Mueller-Lisse U G, Vigneron D B, Hricak H, Swanson M G, Carroll P R, Bessette A, Scheidler J, Srivastava A, Males R G, Cha I, Kurhanewicz J
Department of Radiology, University of California-San Francisco, Magnetic Resonance Science Center, 1 Irving St, Suite AC-109, San Francisco, CA 94143-1290, USA.
Radiology. 2001 Nov;221(2):380-90. doi: 10.1148/radiol.2211001582.
To determine the accuracy of combined magnetic resonance (MR) imaging and three-dimensional (3D) proton MR spectroscopic imaging in localizing prostate cancer to a sextant of the gland in patients receiving hormone deprivation therapy.

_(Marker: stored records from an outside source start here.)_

A KEGG organism pathway
Organism: Aquitalea magnusonii (Prokaryotes > Bacteria > Betaproteobacteria > Aquitalea)

## Reactions
* Naringenin <=> 5,7,8-Trihydroxy-2-(4-hydroxyphenyl)-2,3-dihydro-4H-chromen-4-one (R13074). Catalysed by naringenin degradation protein FdeD: DLM_1313; naringenin degradation protein FdeE: DLM_1314.
* 5,7,8-Trihydroxy-2-(4-hydroxyphenyl)-2,3-dihydro-4H-chromen-4-one <=> (2E,4E)-2,4-Dihydroxy-4-[6-(4-hydroxyphenyl)-2,4-dioxodihydro-2H-pyran-3(4H)-ylidene]but-2-enoate (R13075). Catalysed by naringenin degradation protein FdeC: DLM_1312; naringenin degradation protein FdeH: DLM_1317.
* (2E,4E)-2,4-Dihydroxy-4-[6-(4-hydroxyphenyl)-2,4-dioxodihydro-2H-pyran-3(4H)-ylidene]but-2-enoate => Oxaloacetate + 5-(4-Hydroxyphenyl)-3-oxovalero-delta-lactone. (2E,4E)-2,4-Dihydroxy-4-[6-(4-hydroxyphenyl)-2,4-dioxodihydro-2H-pyran-3(4H)-ylidene]but-2-enoate + H2O <=> 5-(4-Hydroxyphenyl)-3-oxovalero-delta-lactone + Oxaloacetate (R13076). Catalysed by naringenin degradation protein FdeJ: DLM_1319.
* 5-(4-Hydroxyphenyl)-3-oxovalero-delta-lactone => 5-Hydroxy-5-(4-hydroxyphenyl)-3-oxopentanoate. 5-(4-Hydroxyphenyl)-3-oxovalero-delta-lactone + H2O <=> 5-Hydroxy-5-(4-hydroxyphenyl)-3-oxopentanoate (R13077). Catalysed by naringenin degradation protein FdeB: DLM_1311.
* 5-Hydroxy-5-(4-hydroxyphenyl)-3-oxopentanoate => 4-Hydroxy-4-(4-hydroxyphenyl)-butan-2-one. 5-Hydroxy-5-(4-hydroxyphenyl)-3-oxopentanoate <=> 4-Hydroxy-4-(4-hydroxyphenyl)-butan-2-one + CO2 (R13078). Catalysed by naringenin degradation protein FdeI: DLM_1318.
* 4-Hydroxy-4-(4-hydroxyphenyl)-butan-2-one => 4-Hydroxycinnamoylmethane. 4-Hydroxy-4-(4-hydroxyphenyl)-butan-2-one <=> 4-Hydroxycinnamoylmethane + H2O (R13079). Catalysed by naringenin degradation protein FdeI: DLM_1318.
* Daidzin => Daidzein. Daidzin + H2O <=> Daidzein + beta-D-Glucose (R13051, EC 3.2.1.21). Catalysed by beta-glucosidase: DLM_2822.
* Genistin => Genistein. Genistin + H2O <=> Genistein + beta-D-Glucose (R13052, EC 3.2.1.21). Catalysed by beta-glucosidase: DLM_2822.
* Isoquercitrin => Quercetin. Isoquercitrin + H2O <=> Quercetin + beta-D-Glucose (R13065, EC 3.2.1.21). Catalysed by beta-glucosidase: DLM_2822.
* Naringenin 7-O-beta-D-glucoside => Naringenin. Naringenin 7-O-beta-D-glucoside + H2O <=> Naringenin + beta-D-Glucose (R13081, EC 3.2.1.21). Catalysed by beta-glucosidase: DLM_2822.

The pathway described above: Degradation of flavonoids - Aquitalea magnusonii
KEGG pathway amah00946
Class: Metabolism > Biosynthesis of other secondary metabolites

Flavonoids are polyphenolic compounds with the C6-C3-C6 skeleton structure. Natural flavonoids, including their O-glycoside and C-glycoside forms, are synthesized as plant secondary metabolites and thus ubiquitously found in foods of plant origin. Because of the potential health benefits of dietary flavonoids, there has been much interest in characterizing the involvement of gut microbiome and identifying key metabolites and their interactions. For example, equol metabolized from soy products is known to have estrogenic activity.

Combined MR imaging/3D MR spectroscopic imaging examinations were performed in 16 hormone-treated patients and 48 nontreated matched control patients before radical prostatectomy and step-section histopathologic analysis. At MR imaging, cancer presence within the peripheral zone was assessed on a per sextant basis by two readers. At 3D MR spectroscopic imaging, cancer was identified by using (choline plus creatine)-to-citrate ratios at cutoff values of 2 and 3 SDs above mean normal peripheral zone values. Data were compared by using receiver operating characteristic analysis.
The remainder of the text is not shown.